▶ [What you will do] Work out how many lines in the entries contain the string "proto", and give nothing but that number.

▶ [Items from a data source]

Organism: Homo sapiens
Source: Harmonizome dataset GO Biological Process Annotations 2015
Set type: biological process

Genes (9):
LIN28A, DIS3L2, TRIM71, TUT4, BCDIN3D, DROSHA, AGO1, LIN28B, AGO2

Gene list: mirna metabolic process
The chemical reactions and pathways involving miRNA, microRNA, a class of single-stranded RNA molecules of about 21-23 nucleotides in length, which regulates gene expression. (Gene Ontology, GO_0010586)
Link: http://amigo.geneontology.org/amigo/term/GO:0010586
# CIS-RESVERATROL

Organism: Homo sapiens
Source: Probes & Drugs

Targets (24):
- KDM4E (lysine demethylase 4E): biochemical pActivity 4.72
- SMN1 (survival of motor neuron 1, telomeric): biochemical pActivity 4.85
- MEN1 (menin 1): biochemical pActivity 4.9
- PKM (pyruvate kinase M1/2): biochemical pActivity 5.5
- MAOB (monoamine oxidase B): biochemical pActivity 4.21
- ALOX15 (arachidonate 15-lipoxygenase): biochemical pActivity 4.7
- LMNA (lamin A/C): biochemical pActivity 5.35
- MAPT (microtubule associated protein tau): biochemical pActivity 4.85
- USP2 (ubiquitin specific peptidase 2): biochemical pActivity 5.0
- CYP1A2 (cytochrome P450 family 1 subfamily A member 2): biochemical pActivity 6.45
- CYP3A4 (cytochrome P450 family 3 subfamily A member 4): biochemical pActivity 5.55
- PHKA2 (phosphorylase kinase regulatory subunit alpha 2): biochemical pActivity 5.6
- TP53 (tumor protein p53): biochemical pActivity 5.25
- KMT2A (lysine methyltransferase 2A): biochemical pActivity 4.9
- CYP2C19 (cytochrome P450 family 2 subfamily C member 19): biochemical pActivity 8.6
- HSD17B10 (hydroxysteroid 17-beta dehydrogenase 10): biochemical pActivity 4.9
- CYP2C9 (cytochrome P450 family 2 subfamily C member 9): biochemical pActivity 4.8
- CYP2D6 (cytochrome P450 family 2 subfamily D member 6 (gene/pseudogene)): biochemical pActivity 5.0
- THPO (thrombopoietin): biochemical pActivity 4.9
- ALDH1A1 (aldehyde dehydrogenase 1 family member A1): biochemical pActivity 4.72
- HPGD (15-hydroxyprostaglandin dehydrogenase): biochemical pActivity 4.62
- HIF1A (hypoxia inducible factor 1 subunit alpha): biochemical pActivity 5.2
- LEF: biochemical pActivity 4.9
- RORC (RAR related orphan receptor C): biochemical pActivity 5.18
Wnt Signaling Pathway and Pluripotency(Mus musculus)
Mus musculus (genes given as human orthologs), Harmonizome dataset WikiPathways Pathways 2014

Link: http://www.wikipathways.org/instance/WP723_r80030
Set type: pathway

Genes (93):
- APC (APC regulator of Wnt signaling pathway)
- AXIN1 (axin 1)
- AXIN2 (axin 2)
- CCND1 (cyclin D1)
- CCND2 (cyclin D2)
- CCND3 (cyclin D3)
- CD44 (CD44 molecule (IN blood group))
- CREBBP (CREB binding lysine acetyltransferase)
- CSNK1E (casein kinase 1 epsilon)
- CTBP1 (C-terminal binding protein 1)
- CTBP2 (C-terminal binding protein 2)
- CTNNB1 (catenin beta 1)
- CTNND1 (catenin delta 1)
- DVL1 (dishevelled segment polarity protein 1)
- DVL2 (dishevelled segment polarity protein 2)
- DVL3 (dishevelled segment polarity protein 3)
- EP300 (EP300 lysine acetyltransferase)
- FBXW2 (F-box and WD repeat domain containing 2)
- FOSL1 (FOS like 1, AP-1 transcription factor subunit)
- FOXD3 (forkhead box D3)
- FZD1 (frizzled class receptor 1)
- FZD2 (frizzled class receptor 2)
- FZD3 (frizzled class receptor 3)
- FZD4 (frizzled class receptor 4)
- FZD5 (frizzled class receptor 5)
- FZD6 (frizzled class receptor 6)
- FZD7 (frizzled class receptor 7)
- FZD8 (frizzled class receptor 8)
- FZD9 (frizzled class receptor 9)
- GSK3B (glycogen synthase kinase 3 beta)
- HNF1A (HNF1 homeobox A)
- HNF1B (HNF1 homeobox B)
- JUN (Jun proto-oncogene, AP-1 transcription factor subunit)
- LDLR (low density lipoprotein receptor)
- LEF1 (lymphoid enhancer binding factor 1)
- LRP5 (LDL receptor related protein 5)
- LRP6 (LDL receptor related protein 6)
- MAPK10 (mitogen-activated protein kinase 10)
- MAPK9 (mitogen-activated protein kinase 9)
- MMP7 (matrix metallopeptidase 7)
- MYC (MYC proto-oncogene, bHLH transcription factor)
- NANOG (Nanog homeobox)
- NFYA (nuclear transcription factor Y subunit alpha)
- NKD1 (NKD inhibitor of Wnt signaling pathway 1)
- NKD2 (NKD inhibitor of Wnt signaling pathway 2)
- NLK (nemo like kinase)
- PAFAH1B1 (platelet activating factor acetylhydrolase 1b regulatory subunit 1)
- PLAU (plasminogen activator, urokinase)
- POU5F1 (POU class 5 homeobox 1)
- PPARD (peroxisome proliferator activated receptor delta)
- PPM1J (protein phosphatase, Mg2+/Mn2+ dependent 1J)
- PPP2CA (protein phosphatase 2 catalytic subunit alpha)
- PPP2CB (protein phosphatase 2 catalytic subunit beta)
- PPP2R1A (protein phosphatase 2 scaffold subunit Aalpha)
- PPP2R1B (protein phosphatase 2 scaffold subunit Abeta)
- PPP2R2A (protein phosphatase 2 regulatory subunit Balpha)
- PPP2R2B (protein phosphatase 2 regulatory subunit Bbeta)
- PPP2R2C (protein phosphatase 2 regulatory subunit Bgamma)
- PPP2R2D (protein phosphatase 2 regulatory subunit Bdelta)
- PPP2R5E (protein phosphatase 2 regulatory subunit B'epsilon)
- PRKCA (protein kinase C alpha)
- PRKCB (protein kinase C beta)
- PRKCD (protein kinase C delta)
- PRKCE (protein kinase C epsilon)
- PRKCG (protein kinase C gamma)
- PRKCH (protein kinase C eta)
- PRKCI (protein kinase C iota)
- PRKCQ (protein kinase C theta)
- PRKCZ (protein kinase C zeta)
- PRKD1 (protein kinase D1)
- PTPA (protein phosphatase 2 phosphatase activator)
- RACGAP1 (Rac GTPase activating protein 1)
- RHOA (ras homolog family member A)
- SOX2 (SRY-box transcription factor 2)
- TCF4 (transcription factor 4)
- TCF7L1 (transcription factor 7 like 1)
- WNT1 (Wnt family member 1)
- WNT10A (Wnt family member 10A)
- WNT10B (Wnt family member 10B)
- WNT11 (Wnt family member 11)
- WNT16 (Wnt family member 16)
- WNT2 (Wnt family member 2)
- WNT2B (Wnt family member 2B)
- WNT3 (Wnt family member 3)
- WNT3A (Wnt family member 3A)
- WNT4 (Wnt family member 4)
- WNT5A (Wnt family member 5A)
- WNT5B (Wnt family member 5B)
- WNT6 (Wnt family member 6)
- WNT7A (Wnt family member 7A)
- WNT7B (Wnt family member 7B)
- WNT9B (Wnt family member 9B)
- ZBTB33 (zinc finger and BTB domain containing 33)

▶ [Response to this exercise] 2